I hired Lindsey Runyon Design to help me and we had a blast doing a budget remodel. The results got written up a few places, with before and after pictures.

Hiring Lindsey marked a shift in my view about money and time. This shift was crucial as I would soon grow to balance my position as an investment bank vice president sell-side analyst with motherhood — a rare combination.

At one point in late 2010, Lindsey was at my place and it was dirty and unkempt. I was embarrassed. I had just returned from a few weeks of business travel to New Orleans, San Francisco, Las Vegas, Los Angeles, and Boston, and over the next two weeks, I had trips coming up to New York and Minneapolis. Stock analysis involves a lot of travel. I barely had time to open my own mail, let alone clean.

“You need to hire a cleaner,” Lindsey said, without judgment.

I felt a bit scandalized. First an interior designer, now a housekeeper? Who was I becoming? People like me don’t have maids, right? But, I hired one and then I analyzed the transaction as I would any stock:

  1. Hiring a cleaner is supporting the economy and creating a local job
  2. Part of what I am paying for is efficiency and product. A cleaner can do the same job in one hour that would take me five. He or she is just more practiced at cleaning. Some people take pride in it and it’s truly a craft. Also, he or she is using products that are probably expensive but can cut through soap scum without all the elbow grease.
  3. Peace of mind is priceless. Suddenly a crumb on the floor is just a crumb, and not representative of Yet Another Thing I Have To Take Care Of.
  4. It is amazing how knowing that the cleaners are coming in a few weeks would help me to relax about dirt and grime in my home. I knew it would eventually be gone, and so I could just live in my space and relax and not always be thinking, “I should be doing X.”
  5. Marital satisfaction increases. Hiring a housekeeper is an investment in one’s marriage.
  6. Knowing the cleaners are coming forced me to straighten up ahead of their visit. I want their time spent on cleaning, not organizing my mail. So, I got a blast of motivation to organize ahead of the cleaner’s visit.
  7. When the cleaner leaves, it’s heavenly! Coming home to a clean house is such an amazing feeling! I feel refreshed and renewed. I feel happier in a clean space. Energy boost.

And that’s how my life went for the next six years — my personal payroll grew. I hired professionals who have specialized so that I could specialize. For my performance to soar as a stock analyst, I had to streamline my life.

On and on it went until I was at the point where I’d outsourced almost everything mundane or not related to my primary means of making an income. Grocery delivery. In-home au pair for child care. Accountant. Housekeeper.

And then one day earlier this year, I was in my front yard with my little girl and husband, and I pulled a weed. And then I pulled another weed. And another.
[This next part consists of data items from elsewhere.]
# Nicotinate and nicotinamide metabolism - Planktomarina temperata
KEGG pathway ptp00760
Organism: Planktomarina temperata (Prokaryotes > Bacteria > Alphaproteobacteria > Planktomarina)
Class: Metabolism > Metabolism of cofactors and vitamins

## Reactions
Maleic acid <=> Fumarate (R01087, EC 5.2.1.1). Catalysed by maleate isomerase: RCA23_c18870, RCA23_c26640.
Nicotinate D-ribonucleotide <=> Deamino-NAD+. ATP + Nicotinate D-ribonucleotide <=> Diphosphate + Deamino-NAD+ (R03005, EC 2.7.7.18). Catalysed by nicotinate-nucleotide adenylyltransferase: nadD (RCA23_c25070).
Deamino-NAD+ => NAD+. ATP + Deamino-NAD+ + Ammonia <=> AMP + Diphosphate + NAD+ (R00189, EC 6.3.1.5). Catalysed by NAD+ synthase: nadE (RCA23_c25110).
Succinate semialdehyde => Succinate. Succinate semialdehyde + NAD+ + H2O <=> Succinate + NADH + H+ (R00713, EC 1.2.1.16). Catalysed by succinate-semialdehyde dehydrogenase / glutarate-semialdehyde dehydrogenase: gabD (RCA23_c01250).
Succinate semialdehyde => Succinate. Succinate semialdehyde + NADP+ + H2O <=> Succinate + NADPH + H+ (R00714, EC 1.2.1.16, 1.2.1.79). Catalysed by succinate-semialdehyde dehydrogenase / glutarate-semialdehyde dehydrogenase: gabD.
Nicotinate D-ribonucleotide <=> Nicotinate. Nicotinate D-ribonucleotide + Diphosphate + ADP + Orthophosphate <=> Nicotinate + 5-Phospho-alpha-D-ribose 1-diphosphate + ATP + H2O + H+ (R01724, EC 6.3.4.21). Catalysed by nicotinate phosphoribosyltransferase: pncB (RCA23_c00090).
Nicotinate D-ribonucleotide => Nicotinate D-ribonucleoside. Nicotinate D-ribonucleotide + H2O <=> Nicotinate D-ribonucleoside + Orthophosphate (R03346, EC 3.1.3.5). Catalysed by 5'/3'-nucleotidase: surE2 (RCA23_c13870); 5'-nucleotidase / UDP-sugar diphosphatase: surE1 (RCA23_c02330).
Nicotinate D-ribonucleoside <=> Nicotinate. Nicotinate D-ribonucleoside + Orthophosphate <=> Nicotinate + alpha-D-Ribose 1-phosphate + H+ (R02295, EC 2.4.2.1). Catalysed by purine-nucleoside phosphorylase: RCA23_c14090.
Deamino-NAD+ => Nicotinate D-ribonucleotide. Deamino-NAD+ + H2O <=> AMP + Nicotinate D-ribonucleotide (R03004, EC 3.6.1.22, 3.6.1.9). Catalysed by NAD+ diphosphatase: nudc (RCA23_c06240); nucleoside triphosphate diphosphatase: mazG (RCA23_c17920).
Nicotinamide => Nicotinate. Nicotinamide + H2O <=> Nicotinate + Ammonia (R01268, EC 3.5.1.19). Catalysed by nicotinamidase/pyrazinamidase: pncA (RCA23_c00080).
NAD+ => Nicotinamide D-ribonucleotide. NAD+ + H2O <=> AMP + Nicotinamide D-ribonucleotide (R00103, EC 3.6.1.22, 3.6.1.9). Catalysed by NAD+ diphosphatase: nudc; nucleoside triphosphate diphosphatase: mazG.
Nicotinamide D-ribonucleotide <=> NAD+. ATP + Nicotinamide D-ribonucleotide <=> Diphosphate + NAD+ (R00137, EC 2.7.7.18). Catalysed by nicotinate-nucleotide adenylyltransferase: nadD.
NAD+ => NADP+. ATP + NAD+ <=> ADP + NADP+ (R00104, EC 2.7.1.23). Catalysed by NAD+ kinase: ppnK (RCA23_c02010).
NAD+ <=> NADP+. NADPH + NAD+ <=> NADP+ + NADH (R00112, EC 1.6.1.1). Catalysed by NAD(P) transhydrogenase: RCA23_c05000.
NAD+ <=> NADP+. NADPH + NAD+ + H+ <=> NADP+ + NADH + H+ (R13176, EC 7.1.1.1). Catalysed by proton-translocating NAD(P)+ transhydrogenase subunit alpha: pntA (RCA23_c10680); proton-translocating NAD(P)+ transhydrogenase subunit beta: pntB (RCA23_c10690).
Nicotinamide D-ribonucleotide => Nicotinate D-ribonucleotide. Nicotinamide D-ribonucleotide + H2O <=> Nicotinate D-ribonucleotide + Ammonia (R02322, EC 3.5.1.42). Catalysed by nicotinamide-nucleotide amidase: RCA23_c15700.
Nicotinamide D-ribonucleotide => Nicotinamide-beta-riboside. Nicotinamide D-ribonucleotide + H2O <=> Nicotinamide-beta-riboside + Orthophosphate (R02323, EC 3.1.3.5). Catalysed by 5'/3'-nucleotidase: surE2; 5'-nucleotidase / UDP-sugar diphosphatase: surE1.
Nicotinamide-beta-riboside <=> Nicotinamide. Nicotinamide-beta-riboside + Orthophosphate <=> Nicotinamide + alpha-D-Ribose 1-phosphate (R02294, EC 2.4.2.1). Catalysed by purine-nucleoside phosphorylase: RCA23_c14090.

And an hour later, the whole family had weeded the yard and we all felt great. I turned to my husband and said, “Why are we paying people to do this for us?”

By this point, work, motherhood, and maintaining baseline fitness took up every spare second of my life. There simply wasn’t time to pull weeds. But I realized something huge about myself: I like digging in the dirt. It clears my mind and it feels productive and good.

After that, we let go of our yard staff and I started putting in fewer hours at work. It was a conscious and considered choice.

I took it to the extreme — hiring out many things, especially certain aspects of child care and our morning routine, that I really wanted to do myself.

My Wall Street predisposition tells me to hire someone to build this Web site. I’m not a Web design pro. But, building my own Web site feels satisfying — so much so that I’m willing to risk having it be not perfect so that I can get the benefit of learning and creating something new. I am spending hours doing something that a pro could do in 15 minutes. But it’s worth it because I love learning. Energy boost.

When in doubt, hire it out — or teach yourself.

What tasks boost your energy? Which tasks drain? What could you outsource? What have you already outsourced that you’d maybe like to do yourself?